«Ser es defenderse», Ramiro de Maeztu
Director de Rius TV en YouTube. Trabajó antes en La Vanguardia y en El Mundo. Director de e-notícies durante 23 años.

¿Normalización política en Cataluña?

25 de julio de 2026

La prueba de que la ‘ley de amnistía’ no ha favorecido la convivencia en Cataluña es que el mural en honor de Ferran Torres en Barcelona duró menos de un día. Lo pintó un artista urbano, TVBoy, el pasado martes cerca de la estación de Joanic, en el barrio de Gracia.

Incluso a mí —tan reticente a los grafitis—, me pareció una obra de arte. Sin embargo, empezó a circular la foto y las redes se llenaron de odio. JordiQ, que se define como «culer, marica, indepe«, se ofreció para «pagar los dos botes de pintura de 25 kg del Leroy Merlin para borrar este mural infecto”. Y otro que responde al nombre de «FandeNuriaFeliu!, una cantante catalana entusiasta del proceso ya fallecida (1941-2022), fue más suave, pero también le dijo al autor que «no hace falta”. Gracias».

El mural en cuestión fue vandalizado apenas unas horas después por unos encapuchados con las habituales pintadas de «Puta Espanya», «Volem seleccions» y la estelada. No quiero ni imaginar cómo se pondrían algunos si, en cualquier calle de España, apareciera una pintura de «Puta Cataluña». Yo, desde luego, el primero.

Aunque mírenlo por el lado bueno: lo de «Puta España» —y perdón por citar el improperio por segunda vez— es señal de impotencia. Alguien o algo tiene que pagar los platos rotos. Si España no existiera, que tampoco es el caso, los indepes tendrían que inventarla. Necesitan un enemigo para poder ahogar sus propias frustraciones. Otros las ahogan en el alcohol.

El asunto me recuerda al de aquella heladería argentina que también fue pintarrajeada el año pasado por la misma zona. Todo porque una dependienta no sabía que la palabra «maduixa» significa «fresa» en castellano. Un concejal de distrito de ERC puso el grito en el cielo. Yo me quedo, no obstante, con la versión de los hechos que dio el propietario del local en una entrevista a Antena 3. El militante de Esquerra lo amenazó con denunciarlo por «discriminación lingüística» y él negó los hechos. «Yo le dije que tu mujer nos insulta y nos faltó al respeto», relató. Y añadió que «su mujer estaba al lado y dijo: ‘sí, sí, yo le dije imbécil’». No hay más preguntas, señoría.

El diputado de VOX Alberto Tarradas —yo hablo siempre con él en catalán— también denunció en su perfil en X las pintadas contra una familia de Gerona que se le ocurrió colgar la bandera de España antes del partido. «Salellas es responsable de la degradación, violencia e inseguridad que sufre nuestra ciudad. La de los suyos y la importada», añadió. En alusión al alcalde de la CUP que, ante el declive de la formación, montó una candidatura propia con el lema “Guanyem”. Hasta salió elegido con los votos de Junts, que prefirieron votarle a él en vez de dejar gobernar a la ganadora, la socialista Sílvia Paneque, en minoría. Ahora han roto el pacto municipal con no sé qué excusa. Es evidente que se acercan elecciones.

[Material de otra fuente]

Protein homeostasis > ubiquitin-proteasome system (592):
pp3c3_16700v3.1, pp3c23_16570v3.1, pp3c3_24250v3.1, pp3c4_17150v3.1, pp3c15_14420v3.1, pp3c21_370v3.1, pp3c18_17430v3.1, pp3c19_14040v3.1, pp3c17_21360v3.1, pp3c4_25410v3.1, pp3c14_23290v3.1, pp3c25_330v3.1, pp3c7_7460v3.1, pp3c11_25020v3.1, pp3c7_3160v3.1, pp3c9_8080v3.1, pp3c4_20710v3.1, pp3c5_19870v3.1, pp3c5_8700v3.1, pp3c18_14990v3.1, pp3c15_17250v3.1, pp3c21_20700v3.1, pp3c11_6360v3.1, pp3c21_17280v3.1, pp3c5_10300v3.1,
pp3c15_2200v3.1, pp3c17_13190v3.1, pp3c22_15530v3.1, pp3c23_12690v3.1, pp3c23_15440v3.1, pp3c2_24290v3.1, pp3c6_23490v3.1, pp3c9_16810v3.1, pp3c10_17770v3.1, pp3c25_6580v3.1, pp3c23_850v3.1, pp3c1_8550v3.1, pp3c7_6640v3.1, pp3c4_6720v3.1, pp3c21_210v3.1, pp3c2_6600v3.1, pp3c27_6330v3.1, pp3c15_170v3.1, pp3c1_28010v3.1, pp3c6_18000v3.1, pp3c2_31820v3.1, pp3c11_19170v3.1, pp3c3_30370v3.1, pp3c6_15250v3.1, pp3c24_60v3.1,
pp3c15_22100v3.1, pp3c18_5860v3.1, pp3c9_9860v3.1, pp3c2_12120v3.1, pp3c4_9140v3.1, pp3c20_11540v3.1, pp3c3_34180v3.1, pp3c3_27450v3.1, pp3c25_4190v3.1, pp3c4_30240v3.1, pp3c4_6120v3.1, pp3c4_19240v3.1, pp3c2_29090v3.1, pp3c24_17930v3.1, pp3c20_14153v3.1, pp3c22_7850v3.1, pp3c2_31390v3.1, pp3c12_24690v3.1, pp3c9_17990v3.1, pp3c23_6780v3.1, pp3c2_4390v3.1, pp3c17_650v3.1, pp3c7_5550v3.1, pp3c6_13990v3.1, pp3c22_21900v3.1,
pp3c14_17630v3.1, pp3c15_8020v3.1, pp3c26_11120v3.1, pp3c16_16630v3.1, pp3c18_8870v3.1, pp3c16_23220v3.1, pp3c5_21920v3.1, pp3c8_15860v3.1, pp3c9_22270v3.1, pp3c19_20260v3.1, pp3c3_13250v3.1, pp3c24_10150v3.1, pp3c21_17420v3.1, pp3c14_10250v3.1, pp3c10_19380v3.1, pp3c4_17110v3.1, pp3c20_8020v3.1, pp3c13_10960v3.1, pp3c9_4700v3.1, pp3c4_29910v3.1, pp3c10_20630v3.1, pp3c3_13100v3.1, pp3c3_28300v3.1, pp3c6_11400v3.1, pp3c10_14850v3.1,
pp3c7_5730v3.1, pp3c21_190v3.1, pp3c19_8830v3.1, pp3c11_21000v3.1, pp3c9_3020v3.1, pp3c23_8770v3.1, pp3c8_23280v3.1, pp3c4_15180v3.1, pp3c15_11080v3.1, pp3c24_3500v3.1, pp3c13_4370v3.1, pp3c9_18310v3.1, pp3c16_2030v3.1, pp3c20_12000v3.1, pp3c1_32230v3.1, pp3c25_7310v3.1, pp3c6_26530v3.1, pp3c6_12900v3.1, pp3c5_22320v3.1, pp3c11_9670v3.1, pp3c17_17830v3.1, pp3c9_3330v3.1, pp3c25_14470v3.1, pp3c19_13370v3.1, pp3c7_8076v3.1,
pp3c17_20640v3.1, pp3c1_37278v3.1, pp3c13_21340v3.1, pp3c9_1990v3.1, pp3c7_21050v3.1, pp3c20_19230v3.1, pp3c9_10010v3.1, pp3c22_7710v3.1, pp3c25_14180v3.1, pp3c9_20540v3.1, pp3c10_22920v3.1, pp3c22_19100v3.1, pp3c18_21700v3.1, pp3c8_18320v3.1, pp3c13_6970v3.1, pp3c7_140v3.1, pp3c26_11210v3.1, pp3c4_23750v3.1, pp3c24_17290v3.1, pp3c16_19410v3.1, pp3c23_14640v3.1, pp3c3_38060v3.1, pp3c20_19360v3.1, pp3c2_30960v3.1, pp3c24_130v3.1,
pp3c7_3920v3.1, pp3c17_931v3.1, pp3c15_7590v3.1, pp3c1_24550v3.1, pp3c7_22140v3.1, pp3c5_2560v3.1, pp3c9_24340v3.1, pp3c5_28450v3.1, pp3c3_12240v3.1, pp3c9_25390v3.1, pp3c13_19370v3.1, pp3c8_16370v3.1, pp3c4_11290v3.1, pp3c2_15860v3.1, pp3c3_35340v3.1, pp3c9_17660v3.1, pp3c1_36090v3.1, pp3c17_4800v3.1, pp3c5_14310v3.1, pp3c12_18130v3.1, pp3c14_8800v3.1, pp3c14_2850v3.1, pp3c17_16520v3.1, pp3c3_20200v3.1, pp3c22_6050v3.1,
pp3c18_12670v3.1, pp3c13_4710v3.1, pp3c7_13690v3.1, pp3c5_3410v3.1, pp3c3_37220v3.1, pp3c10_4820v3.1, pp3c23_20850v3.1, pp3c11_25990v3.1, pp3c10_20380v3.1, pp3c2_6810v3.1, pp3c19_5590v3.1, pp3c18_17380v3.1, pp3c19_3770v3.1, pp3c9_8350v3.1, pp3c24_19120v3.1, pp3c25_1090v3.1, pp3c10_8490v3.1, pp3c25_15350v3.1, pp3c10_17810v3.1, pp3c14_22370v3.1, pp3c7_7210v3.1, pp3c11_21920v3.1, pp3c25_6710v3.1, pp3c20_19210v3.1, pp3c26_7240v3.1,
pp3c15_6410v3.1, pp3c14_22830v3.1, pp3c13_21390v3.1, pp3c7_22570v3.1, pp3c13_9770v3.1, pp3c12_16900v3.1, pp3c26_11990v3.1, pp3c26_11830v3.1, pp3c17_2700v3.1, pp3c3_10570v3.1, pp3c24_15470v3.1, pp3c14_10350v3.1, pp3c1_17370v3.1, pp3c14_8990v3.1, pp3s52_10v3.1, pp3c2_33800v3.1, pp3c17_19240v3.1, pp3c27_300v3.1, pp3c7_24370v3.1, pp3c23_15760v3.1, pp3c12_8530v3.1, pp3c2_5520v3.1, pp3c3_24950v3.1, pp3c17_22609v3.1, pp3c10_18300v3.1,
pp3c1_39830v3.1, pp3c16_2890v3.1, pp3c27_8350v3.1, pp3c16_4180v3.1, pp3c20_12240v3.1, pp3c11_18610v3.1, pp3c18_7100v3.1, pp3c19_21510v3.1, pp3c12_870v3.1, pp3c15_7620v3.1, pp3c11_7220v3.1, pp3c7_5660v3.1, pp3c4_11250v3.1, pp3c3_25900v3.1, pp3c26_1260v3.1, pp3c5_8660v3.1, pp3c5_17090v3.1, pp3c16_16110v3.1, pp3c5_4170v3.1, pp3c2_9710v3.1, pp3c5_26150v3.1, pp3c25_3200v3.1, pp3c9_15340v3.1, pp3c11_20980v3.1, pp3c15_3560v3.1,
pp3c15_7960v3.1, pp3c16_23890v3.1, pp3c9_5600v3.1, pp3c4_6722v3.1, pp3c27_1900v3.1, pp3c27_2640v3.1, pp3c18_15360v3.1, pp3c11_6970v3.1, pp3c3_33500v3.1, pp3c11_20060v3.1, pp3c24_18980v3.1, pp3c1_21660v3.1, pp3c3_26770v3.1, pp3c26_14860v3.1, pp3c1_21360v3.1, pp3c15_4060v3.1, pp3c15_1340v3.1, pp3c12_18200v3.1, pp3c3_8410v3.1, pp3c19_1540v3.1, pp3c2_34310v3.1, pp3c7_2070v3.1, pp3c24_4740v3.1, pp3c14_8440v3.1, pp3c2_1850v3.1,
pp3c3_1240v3.1, pp3c24_19170v3.1, pp3c9_8340v3.1, pp3c11_10390v3.1, pp3c20_7590v3.1, pp3c4_29960v3.1, pp3c22_8870v3.1, pp3c14_24450v3.1, pp3c1_29770v3.1, pp3c16_16590v3.1, pp3c14_22070v3.1, pp3c2_22420v3.1, pp3c3_10590v3.1, pp3c26_8300v3.1, pp3c12_12990v3.1, pp3c16_17370v3.1, pp3c13_8540v3.1, pp3c13_23560v3.1, pp3c4_27760v3.1, pp3c10_9730v3.1, pp3c14_19600v3.1, pp3c7_23140v3.1, pp3c6_19030v3.1, pp3c14_16170v3.1, pp3c21_10350v3.1,
pp3c15_18160v3.1, pp3c12_13580v3.1, pp3c5_17130v3.1, pp3c1_4140v3.1, pp3c2_17040v3.1, pp3c19_1530v3.1, pp3c23_14140v3.1, pp3c20_16700v3.1, pp3c2_22478v3.1, pp3c25_4500v3.1, pp3c7_700v3.1, pp3c6_24540v3.1, pp3c10_17225v3.1, pp3c7_8560v3.1, pp3c22_11200v3.1, pp3c5_2730v3.1, pp3c14_16580v3.1, pp3c24_19480v3.1, pp3c23_500v3.1, pp3c22_17730v3.1, pp3c18_11480v3.1, pp3c17_580v3.1, pp3c16_16960v3.1, pp3c22_18560v3.1, pp3c20_8310v3.1,
pp3c4_25520v3.1, pp3c8_11630v3.1, pp3c3_10340v3.1, pp3c5_1590v3.1, pp3c24_20680v3.1, pp3c14_21480v3.1, pp3c4_13490v3.1, pp3c2_22470v3.1, pp3c11_24880v3.1, pp3c23_18560v3.1, pp3c3_32490v3.1, pp3c1_37270v3.1, pp3c25_1490v3.1, pp3c5_14660v3.1, pp3c3_18690v3.1, pp3c16_13540v3.1, pp3c9_18560v3.1, pp3c3_26410v3.1, pp3c15_16610v3.1, pp3c3_13290v3.1, pp3c1_6070v3.1, pp3c19_17130v3.1, pp3c9_3390v3.1, pp3c11_26150v3.1, pp3c3_24510v3.1,
pp3c1_9560v3.1, pp3c20_18180v3.1, pp3c16_16070v3.1, pp3c1_38560v3.1, pp3c5_25690v3.1, pp3c8_15350v3.1, pp3c2_13870v3.1, pp3c23_21850v3.1, pp3c15_10770v3.1, pp3c16_13530v3.1, pp3c14_7440v3.1, pp3c11_18250v3.1, pp3c11_21922v3.1, pp3c22_15440v3.1, pp3c6_9330v3.1, pp3c6_5030v3.1, pp3c17_8570v3.1, pp3c25_14500v3.1, pp3c5_1920v3.1, pp3c7_15700v3.1, pp3c10_2570v3.1, pp3c13_21890v3.1, pp3c19_7610v3.1, pp3c23_18300v3.1, pp3c11_8940v3.1,
pp3c2_660v3.1, pp3c18_12020v3.1, pp3c15_23950v3.1, pp3c6_16550v3.1, pp3c14_18020v3.1, pp3c14_26460v3.1, pp3c2_13880v3.1, pp3c6_17350v3.1, pp3c9_14870v3.1, pp3c2_11270v3.1, pp3c1_30730v3.1, pp3c12_4020v3.1, pp3c21_10400v3.1, pp3c19_15130v3.1, pp3c1_37320v3.1, pp3c19_3920v3.1, pp3c8_2940v3.1, pp3c4_11430v3.1, pp3c12_280v3.1, pp3c8_2960v3.1, pp3c15_5520v3.1, pp3c4_17520v3.1, pp3c21_8390v3.1, pp3c7_3690v3.1, pp3c12_9550v3.1,
pp3c8_1840v3.1, pp3c3_6980v3.1, pp3c10_2600v3.1, pp3c9_4420v3.1, pp3c26_6440v3.1, pp3c20_16680v3.1, pp3c17_2400v3.1, pp3c1_29360v3.1, pp3c12_1700v3.1, pp3c7_18410v3.1, pp3c19_20640v3.1, pp3c12_560v3.1, pp3c4_8970v3.1, pp3c12_26190v3.1, pp3c14_5600v3.1, pp3c10_17220v3.1, pp3c24_13070v3.1, pp3c26_11650v3.1, pp3c14_20570v3.1, pp3c21_1460v3.1, pp3c13_14550v3.1, pp3c22_1990v3.1, pp3c9_24880v3.1, pp3c9_9780v3.1, pp3c7_7420v3.1,
pp3c13_15370v3.1, pp3c21_14400v3.1, pp3c1_8890v3.1, pp3c11_1330v3.1, pp3c4_20890v3.1, pp3c16_23970v3.1, pp3c3_23650v3.1, pp3c4_26860v3.1, pp3c10_21900v3.1, pp3c16_5370v3.1, pp3c23_10880v3.1, pp3c13_12060v3.1, pp3c17_20160v3.1, pp3c11_23480v3.1, pp3c19_14050v3.1, pp3c8_4020v3.1, pp3c5_20870v3.1, pp3c19_5710v3.1, pp3c16_3920v3.1, pp3c6_18080v3.1, pp3c10_10820v3.1, pp3c3_28170v3.1, pp3c6_1960v3.1, pp3c9_3580v3.1, pp3c16_1040v3.1,
pp3c6_21080v3.1, pp3c25_15330v3.1, pp3c16_7770v3.1, pp3c3_10660v3.1, pp3c4_24440v3.1, pp3c15_15710v3.1, pp3c18_16820v3.1, pp3c15_20630v3.1, pp3c18_14130v3.1, pp3c8_20630v3.1, pp3c17_23050v3.1, pp3c21_16510v3.1, pp3c7_14320v3.1, pp3c7_8070v3.1, pp3c6_16720v3.1, pp3c7_9250v3.1, pp3c14_23460v3.1, pp3c14_14600v3.1, pp3c17_930v3.1, pp3c1_32770v3.1, pp3c22_8640v3.1, pp3c16_12470v3.1, pp3c7_12130v3.1, pp3c15_23390v3.1, pp3c19_9460v3.1,
pp3c9_10370v3.1, pp3c10_17530v3.1, pp3c4_1170v3.1, pp3c12_14490v3.1, pp3c23_19260v3.1, pp3c25_9390v3.1, pp3c1_24850v3.1, pp3c3_24920v3.1, pp3c16_6980v3.1, pp3c3_21640v3.1, pp3c9_2300v3.1, pp3c2_12630v3.1, pp3c25_3225v3.1, pp3c19_13490v3.1, pp3c21_6470v3.1, pp3c9_2060v3.1, pp3c24_12210v3.1, pp3c21_14830v3.1, pp3c13_4290v3.1, pp3c14_26462v3.1, pp3c6_20680v3.1, pp3c4_13470v3.1, pp3c2_4780v3.1, pp3c4_7910v3.1, pp3c8_20500v3.1,
pp3c16_1640v3.1, pp3c6_5860v3.1, pp3c6_21850v3.1, pp3c11_18780v3.1, pp3c10_2500v3.1, pp3c3_33560v3.1, pp3c6_13830v3.1, pp3c4_27440v3.1, pp3c16_2350v3.1, pp3c13_8210v3.1, pp3c18_14340v3.1, pp3c10_7470v3.1, pp3c6_10360v3.1, pp3c18_7090v3.1, pp3c20_6730v3.1, pp3c25_6380v3.1, pp3c11_15840v3.1, pp3c8_1130v3.1, pp3c18_9650v3.1, pp3c23_11570v3.1, pp3c23_10580v3.1, pp3c10_21040v3.1, pp3c8_3260v3.1, pp3c21_1540v3.1, pp3c18_2510v3.1,
pp3c15_2670v3.1, pp3c1_36200v3.1, pp3c5_10600v3.1, pp3c14_12590v3.1, pp3c3_15840v3.1, pp3c20_14150v3.1, pp3c18_13650v3.1, pp3c20_1430v3.1, pp3c1_13190v3.1, pp3c3_11300v3.1, pp3c12_21560v3.1, pp3c1_27810v3.1, pp3c8_2090v3.1, pp3c5_12340v3.1, pp3c16_19240v3.1, pp3c17_19310v3.1, pp3c22_12640v3.1, pp3c7_26040v3.1, pp3c24_710v3.1, pp3c4_6460v3.1, pp3c16_8180v3.1, pp3c4_6500v3.1, pp3c13_10110v3.1, pp3c8_24770v3.1, pp3c17_21920v3.1,
pp3c16_5610v3.1, pp3c6_17870v3.1, pp3c25_580v3.1, pp3c15_22530v3.1, pp3c13_11410v3.1, pp3c15_21700v3.1, pp3c17_2850v3.1, pp3c23_1651v3.1, pp3c3_10180v3.1, pp3c20_7680v3.1, pp3c1_20780v3.1, pp3c16_12380v3.1, pp3c2_9470v3.1, pp3c20_11600v3.1, pp3c5_17300v3.1, pp3c17_10150v3.1, pp3c16_8663v3.1, pp3c19_5540v3.1, pp3c18_2470v3.1, pp3c25_14501v3.1, pp3c9_10380v3.1, pp3c1_21950v3.1, pp3c22_10650v3.1, pp3c7_5530v3.1, pp3c5_2520v3.1,
pp3c13_22880v3.1, pp3c11_2970v3.1, pp3c9_23630v3.1, pp3c24_14440v3.1, pp3c12_14600v3.1, pp3c17_14150v3.1, pp3c2_31590v3.1, pp3c5_7990v3.1, pp3c8_11400v3.1, pp3c9_14880v3.1, pp3c7_520v3.1, pp3c12_7280v3.1, pp3c25_3220v3.1, pp3c8_2930v3.1, pp3c26_3910v3.1, pp3c18_16750v3.1, pp3c18_18540v3.1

No sé si las pintadas corrieron a cargo de «amigos» del mencionado alcalde, como aseguraba el parlamentario. Tampoco me extrañaría. A una diputada de la CUP ya la pillaron un día haciendo una peineta a Joan Garriga en el Parlamento catalán. Que conste que ambas formaciones están separadas solo por un pasillo. Y Arran, la organización juvenil, se especializó en su día —en los momentos álgidos del proceso— en vandalizar las sedes de Ciudadanos, PP e incluso el PSC.

Por eso, a la ley que bautizaron pomposamente con el nombre de «para la normalización institucional, política y social en Cataluña» no ha cumplido su función. En realidad, es un sucesión de posverdades. Basta leer el preámbulo cuando expone que esta medida de gracia «ha sido utilizada en numerosas ocasiones en nuestra tradición jurídica. No es una vía novedosa, cuenta con numerosos precedentes en España. El más importante, pero no el único, es la Ley de Amnistía de 1977». ¡Claro! Salíamos de una dictadura. Era un cambio de régimen. No como ahora.